= Christine Tardieu =

French researcher

Christine Tardieu, born on 28 April 1949, in Boulogne-Billancourt, is a French researcher, paleontologist, and evolutionary biologist. She specializes in functional morphology and biomechanics, with a particular focus on the origin and progression of human bipedalism.

== Biography ==
Tardieu was born in Boulogne-Billancourt on 28 April 1949. In 1987, she presented her thesis titled "Development of a new computerized method for three-dimensional analysis of bipedal walking for the study of the displacements of the body's centers of gravity: application to humans and non-human primates". She specializes in functional morphology and biomechanics, with a particular focus on the origin and progression of human bipedalism.
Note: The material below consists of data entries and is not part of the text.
External stimuli response > virus > virus infection
Sequoiadendron giganteum, MapMan bin assignment (PLAZA 5.0)

Identifier: 26.11.3
Parent terms: is a External stimuli response > virus
Child terms with annotated genes: External stimuli response > virus > virus infection > susceptibility factor (EXA1) (1)

External stimuli response > virus > virus infection > susceptibility factor (EXA1) (1):
SEGI_26744
A KEGG organism pathway
Organism: Bartonella bacilliformis (Prokaryotes > Bacteria > Alphaproteobacteria > Bartonella)

Reaction sequence 1
1) Acetyl-CoA + Oxaloacetate <=> Citrate. Citrate + CoA <=> Acetyl-CoA + H2O + Oxaloacetate (R00351, EC 2.3.3.1). Catalysed by citrate synthase: gltA (BARBAKC583_0599).
2) Citrate <=> Isocitrate. Citrate <=> cis-Aconitate + H2O (R01325, EC 4.2.1.3). Catalysed by aconitate hydratase: acnA (BARBAKC583_1282). Then: Isocitrate <=> cis-Aconitate + H2O (R01900, EC 4.2.1.3). Catalysed by aconitate hydratase: acnA. Alternatively: Citrate <=> Isocitrate (R01324, EC 4.2.1.3). Catalysed by aconitate hydratase: acnA.
3) Isocitrate => 2-Oxoglutarate. Isocitrate + NADP+ <=> Oxalosuccinate + NADPH + H+ (R01899, EC 1.1.1.42). Catalysed by isocitrate dehydrogenase: BARBAKC583_0743. Then: Oxalosuccinate <=> 2-Oxoglutarate + CO2 (R00268, EC 1.1.1.42). Catalysed by isocitrate dehydrogenase: BARBAKC583_0743. Alternatively: Isocitrate + NADP+ <=> 2-Oxoglutarate + CO2 + NADPH + H+ (R00267, EC 1.1.1.42). Catalysed by isocitrate dehydrogenase: BARBAKC583_0743.
4) 2-Oxoglutarate + Enzyme N6-(lipoyl)lysine => [Dihydrolipoyllysine-residue succinyltransferase] S-succinyldihydrolipoyllysine. 2-Oxoglutarate + Thiamin diphosphate <=> 3-Carboxy-1-hydroxypropyl-ThPP + CO2 (R00621, EC 1.2.4.2). Catalysed by 2-oxoglutarate dehydrogenase E1 component: sucA (BARBAKC583_0025). Then: 3-Carboxy-1-hydroxypropyl-ThPP + Enzyme N6-(lipoyl)lysine <=> [Dihydrolipoyllysine-residue succinyltransferase] S-succinyldihydrolipoyllysine + Thiamin diphosphate (R03316, EC 1.2.4.2). Catalysed by 2-oxoglutarate dehydrogenase E1 component: sucA. Alternatively: 2-Oxoglutarate + Enzyme N6-(lipoyl)lysine <=> [Dihydrolipoyllysine-residue succinyltransferase] S-succinyldihydrolipoyllysine + CO2 (R01700, EC 1.2.4.2). Catalysed by 2-oxoglutarate dehydrogenase E1 component: sucA.
5) [Dihydrolipoyllysine-residue succinyltransferase] S-succinyldihydrolipoyllysine <=> Succinyl-CoA + Enzyme N6-(dihydrolipoyl)lysine. Succinyl-CoA + Enzyme N6-(dihydrolipoyl)lysine <=> CoA + [Dihydrolipoyllysine-residue succinyltransferase] S-succinyldihydrolipoyllysine (R02570, EC 2.3.1.61). Catalysed by 2-oxoglutarate dehydrogenase E2 component (dihydrolipoamide succinyltransferase): sucB (BARBAKC583_0026).
6) Enzyme N6-(dihydrolipoyl)lysine <=> Enzyme N6-(lipoyl)lysine. Enzyme N6-(dihydrolipoyl)lysine + NAD+ <=> Enzyme N6-(lipoyl)lysine + NADH + H+ (R07618, EC 1.8.1.4). Catalysed by dihydrolipoyl dehydrogenase: lpdA1 (BARBAKC583_0027), lpdA2 (BARBAKC583_0537).
7) Succinyl-CoA <=> Succinate. ATP + Succinate + CoA <=> ADP + Orthophosphate + Succinyl-CoA (R00405, EC 6.2.1.5). Catalysed by succinyl-CoA synthetase alpha subunit: sucD (BARBAKC583_0024); succinyl-CoA synthetase beta subunit: sucC (BARBAKC583_0023).
8) Succinate <=> Fumarate. Quinone + Succinate <=> Hydroquinone + Fumarate (R02164, EC 1.3.5.1). Catalysed by succinate dehydrogenase flavoprotein subunit: sdhA (BARBAKC583_0090); succinate dehydrogenase iron-sulfur subunit: sdhB (BARBAKC583_0091); succinate dehydrogenase cytochrome b subunit: sdhC (BARBAKC583_0088); succinate dehydrogenase membrane anchor subunit: sdhD (BARBAKC583_0089).
9) Fumarate <=> (S)-Malate. (S)-Malate <=> Fumarate + H2O (R01082, EC 4.2.1.2). Catalysed by fumarate hydratase, class II: fumC (BARBAKC583_1174).
10) (S)-Malate <=> Oxaloacetate. (S)-Malate + NAD+ <=> Oxaloacetate + NADH + H+ (R00342, EC 1.1.1.37). Catalysed by malate dehydrogenase: mdh (BARBAKC583_0022).

Reaction sequence 2
1) Pyruvate + Thiamin diphosphate => 2-(alpha-Hydroxyethyl)thiamine diphosphate. Pyruvate + Thiamin diphosphate <=> 2-(alpha-Hydroxyethyl)thiamine diphosphate + CO2 (R00014, EC 1.2.4.1). Catalysed by pyruvate dehydrogenase E1 component subunit alpha: pdhA (BARBAKC583_0534); pyruvate dehydrogenase E1 component subunit beta: pdhB (BARBAKC583_0535).
2) 2-(alpha-Hydroxyethyl)thiamine diphosphate + Enzyme N6-(lipoyl)lysine <=> [Dihydrolipoyllysine-residue acetyltransferase] S-acetyldihydrolipoyllysine + Thiamin diphosphate (R03270, EC 1.2.4.1). Catalysed by pyruvate dehydrogenase E1 component subunit alpha: pdhA; pyruvate dehydrogenase E1 component subunit beta: pdhB.
3) [Dihydrolipoyllysine-residue acetyltransferase] S-acetyldihydrolipoyllysine <=> Acetyl-CoA + Enzyme N6-(dihydrolipoyl)lysine. Acetyl-CoA + Enzyme N6-(dihydrolipoyl)lysine <=> CoA + [Dihydrolipoyllysine-residue acetyltransferase] S-acetyldihydrolipoyllysine (R02569, EC 2.3.1.12). Catalysed by pyruvate dehydrogenase E2 component (dihydrolipoyllysine-residue acetyltransferase): pdhC (BARBAKC583_0536).
- Alternative to steps 1-3: Pyruvate => Acetyl-CoA. Pyruvate + CoA + NAD+ <=> Acetyl-CoA + CO2 + NADH + H+ (R00209, EC 1.2.1.104). Catalysed by pyruvate dehydrogenase E1 component subunit alpha: pdhA; pyruvate dehydrogenase E1 component subunit beta: pdhB; dihydrolipoyl dehydrogenase: lpdA1, lpdA2; pyruvate dehydrogenase E2 component (dihydrolipoyllysine-residue acetyltransferase): pdhC.
4) Enzyme N6-(dihydrolipoyl)lysine <=> Enzyme N6-(lipoyl)lysine. Reaction R07618 (lpdA1, lpdA2), as in step 6 of reaction sequence 1.

The pathway described above: Citrate cycle (TCA cycle) - Bartonella bacilliformis
KEGG pathway bbk00020
Class: Metabolism > Carbohydrate metabolism

The citrate cycle (TCA cycle, Krebs cycle) is an important aerobic pathway for the final steps of the oxidation of carbohydrates and fatty acids. The cycle starts with acetyl-CoA, the activated form of acetate, derived from glycolysis and pyruvate oxidation for carbohydrates and from beta oxidation of fatty acids. The two-carbon acetyl group in acetyl-CoA is transferred to the four-carbon compound of oxaloacetate to form the six-carbon compound of citrate. In a series of reactions two carbons in citrate are oxidized to CO2 and the reaction pathway supplies NADH for use in the oxidative phosphorylation and other metabolic processes. The pathway also supplies important precursor metabolites including 2-oxoglutarate. At the end of the cycle the remaining four-carbon part is transformed back to oxaloacetate. According to the genome sequence data, many organisms seem to lack genes for the full cycle, but contain genes for specific segments.

Modules complete in this genome
- Citrate cycle, first carbon oxidation, oxaloacetate => 2-oxoglutarate (M00010)
- Citrate cycle, second carbon oxidation, 2-oxoglutarate => oxaloacetate (M00011)
- Citrate cycle (TCA cycle, Krebs cycle) (M00009)
- Pyruvate oxidation, pyruvate => acetyl-CoA (M00307)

The psychosocial aspects of this evolution are significant in her research. Tardieu participated in research on Lucy with the French contingent studying it. Additionally, her research related to the fossils from the African Great Lakes and Ethiopia has allowed her to push back the date of hominid presence in this subregion. She collaborated with Brigitte Senut on these research projects.

In 1989, she received the Philip Morris Scientific Prize and the Bonnet Prize from the French Academy of Sciences. During this time, the researcher joined the National Center for Scientific Research (CNRS) and became a research director within the institution, while also starting to work for the National Museum of Natural History, within the comparative anatomy laboratory.

She appears in French media to share and explain her field of study.